50 S.W.2d 484, 1932 Tex. App. LEXIS 554
CourtCourt of Appeals of Texas
DecidedApril 21, 1932
DocketNo. 2141.
StatusPublished
Cited by4 cases

This text of 50 S.W.2d 484 (Indemnity Ins. Co. of North America v. Bailey) is published on Counsel Stack Legal Research, covering Court of Appeals of Texas primary law. Counsel Stack provides free access to over 12 million legal documents including statutes, case law, regulations, and constitutions.

Bluebook
Indemnity Ins. Co. of North America v. Bailey, 50 S.W.2d 484, 1932 Tex. App. LEXIS 554 (Tex. Ct. App. 1932).

Opinion

WALKER, J.

This suit was filed in district court of Jefferson county by appellee, W. D. Bailey, against appellant, Indemnity Insurance Company of North America, in the nature of an appeal from an adverse award of the Industrial Accident Board. Appellee alleged that on March 4, 1930, he was an employee of the Gulf Refining Company of Port Arthur; that his employer carried its workmen’s compensation insurance with appellant, as insurer; that on the date mentioned he received serious personal injuries resulting in his total permanent incapacity; and generally he pleaded the essential jurisdictional facts necessary in an action to recover compensation under the Workmen’s Compensation Act (Rev.
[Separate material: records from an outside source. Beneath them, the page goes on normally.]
AGORA2 Streptococcus pneumoniae GA41565: Galactose metabolism
Organism: Streptococcus pneumoniae GA41565
10 reactions and 13 genes.

1. 6-phospho-beta-galactosidase (6PGALSZ), EC 3.2.1.85
   H2O + Lactose 6-phosphate ⇌ 6-Phospho-D-galactose + D-glucose  (cytosol)

2. 6-phospho-beta-galactosidase (6PGALSZ2i), EC 3.2.1.85
   H2O + Lactose 6-phosphate ⇌ 6-Phospho-D-galactose + beta D-glucose  (cytosol)
   Genes: CN07_RS08800

3. galactose-6-phosphate isomerase (GAL6PI), EC 5.3.1.26
   6-Phospho-D-galactose ⇌ D-Tagatose 6-phosphate  (cytosol)
   Genes: CN07_RS08835 or CN07_RS08830

4. b-galactosidase (LACZ), EC 3.2.1.23
   H2O + Lactose → D-Galactose + D-glucose  (cytosol)
   Genes: CN07_RS06320 or CN07_RS03815

5. Galactokinase (GALK), EC 2.7.1.6
   ATP + D-Galactose → ADP + D-galactopyranose 1-phosphate + H+  (cytosol)
   Genes: CN07_RS12415

6. Galactose-1-Phosphate Uridylyltransferase (GALT), EC 2.7.7.10, 2.7.7.64
   D-galactopyranose 1-phosphate + H+ + UTP ⇌ Diphosphate + UDP-D-galactose(2-)  (cytosol)
   Genes: CN07_RS12310 or CN07_RS12410

7. UDPglucose 4-Epimerase (UDPG4E), EC 5.1.3.2
   UDPglucose ⇌ UDP-D-galactose(2-)  (cytosol)
   Genes: CN07_RS12305 or CN07_RS12480 or CN07_RS10945

8. UDPglucose-Hexose-1-Phosphate Uridylyltransferase (UGLT), EC 2.7.7.12
   D-galactopyranose 1-phosphate + UDPglucose ⇌ D-Glucose 1-phosphate + UDP-D-galactose(2-)  (cytosol)

9. UTP-Glucose-1-Phosphate Uridylyltransferase (GALU), EC 2.7.7.9
   D-Glucose 1-phosphate + H+ + UTP ⇌ Diphosphate + UDPglucose  (cytosol)
   Genes: CN07_RS13865

10. Tagatose-bisphosphate aldolase (TGBPA), EC 4.1.2.40
   D-Tagatose 1,6-biphosphate ⇌ Dihydroxyacetone phosphate + Glyceraldehyde 3-phosphate  (cytosol)
   Genes: CN07_RS08820

Genes: CN07_RS08800, CN07_RS08835, CN07_RS08830, CN07_RS12415, CN07_RS12310, CN07_RS12410, CN07_RS13865, CN07_RS06320, CN07_RS03815, CN07_RS08820, CN07_RS12305, CN07_RS12480, CN07_RS10945
39. Hexanoyl-[acyl-carrier protein]:malonyl-CoA C-acyltransferase(decarboxylating, oxoacyl- and enoyl-reducing), EC 1.3.1.9, 2.3.1.86
   H(+) + NADH(2-) + trans-Hex-2-enoyl-[acp] <-> Hexanoyl-[acp] + NAD(+)  (intracellular)
   Genes: MGAS10270_Spy1560

40. Hexanoyl-[acyl-carrier protein]:oxoacyl- and enoyl-reducing and thioester-hydrolysing), EC 1.3.1.10, 2.3.1.85
   H(+) + trans-Hex-2-enoyl-[acp] + NADPH <-> Hexanoyl-[acp] + NADP(+)  (intracellular)
   Genes: MGAS10270_Spy1560

41. Octanoyl-[acyl-carrier protein]:malonyl-CoA C-acyltransferase(decarboxylating, oxoacyl- and enoyl-reducing and thioester-hydrolysing), EC 1.3.1.10, 2.3.1.85
   H(+) + trans-Oct-2-enoyl-[acp] + NADPH <-> NADP(+) + octanoyl-[acyl-carrier protein]  (intracellular)
   Genes: MGAS10270_Spy1560

42. Butyryl-[acyl-carrier protein]:malonyl-CoA C-acyltransferase(decarboxylating, oxoacyl- and enoyl-reducing and thioester-hydrolysing), EC 1.3.1.10
   H(+) + But-2-enoyl-[acyl-carrier protein] + NADPH <-> Butyryl-[acp] + NADP(+)  (intracellular)
   Genes: MGAS10270_Spy1560

43. Butyryl-[acyl-carrier protein]:malonyl-CoA C-acyltransferase(decarboxylating, oxoacyl- and enoyl-reducing), EC 1.3.1.9, 2.3.1.86
   H(+) + NADH(2-) + But-2-enoyl-[acyl-carrier protein] <-> Butyryl-[acp] + NAD(+)  (intracellular)
   Genes: MGAS10270_Spy1560

44. butyryl-[acyl-carrier protein]:malonyl-[acyl-carrier-protein] C-acyltransferase (decarboxylating), EC 2.3.1.179, 2.3.1.180, 2.3.1.41, 2.3.1.85, 2.3.1.86
   CO(2) + 3-Oxohexanoyl-[acp] + holo-[acyl-carrier protein] <-> carboxyacetyl-[acyl-carrier protein] + Butyryl-[acp]  (intracellular)
   Genes: MGAS10270_Spy1557

45. Malonyl-CoA:[acyl-carrier-protein] S-malonyltransferase, EC 2.3.1.0, 2.3.1.39, 2.3.1.85, 2.3.1.86
   CoA + carboxyacetyl-[acyl-carrier protein] <-> malonyl-CoA(5-) + holo-[acyl-carrier protein]  (intracellular)
   Genes: MGAS10270_Spy1559

46. Acetyl-CoA:carbon-dioxide ligase (ADP-forming), EC 6.4.1.2
   H(+) + malonyl-CoA(5-) + ADP + phosphate <-> acetyl-CoA(4-) + ATP + bicarbonate  (intracellular)
   Genes: MGAS10270_Spy1551 or MGAS10270_Spy1552 or MGAS10270_Spy1553 or MGAS10270_Spy1554 or MGAS10270_Spy1556

47. Octanoyl-[acyl-carrier protein]:malonyl-CoA C-acyltransferase(decarboxylating, oxoacyl- and enoyl-reducing), EC 1.3.1.9, 2.3.1.86
   H(+) + NADH(2-) + trans-Oct-2-enoyl-[acp] <-> NAD(+) + octanoyl-[acyl-carrier protein]  (intracellular)
   Genes: MGAS10270_Spy1560

48. Palmitate:CoA ligase (AMP-forming), EC 6.2.1.12, 6.2.1.3
   diphosphate(3-) + AMP + palmitoyl-CoA <-> palmitate + CoA + ATP  (intracellular)
   Genes: MGAS10270_Spy0434

Subsystem: Fatty acid biosynthesis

St. 1925, arts. 8306-8309, as amended). He also prayed for a lump sum settlement. Appellant’s answer consisted of general and special demurrers and certain special defenses not involved in this appeal. Upon trial to a jury, it was found that appellee suffered total and permanent incapacity as the consequence of the alleged injuries, that his average weekly wage was $34.66, and that he was entitled to a lump sum settlement.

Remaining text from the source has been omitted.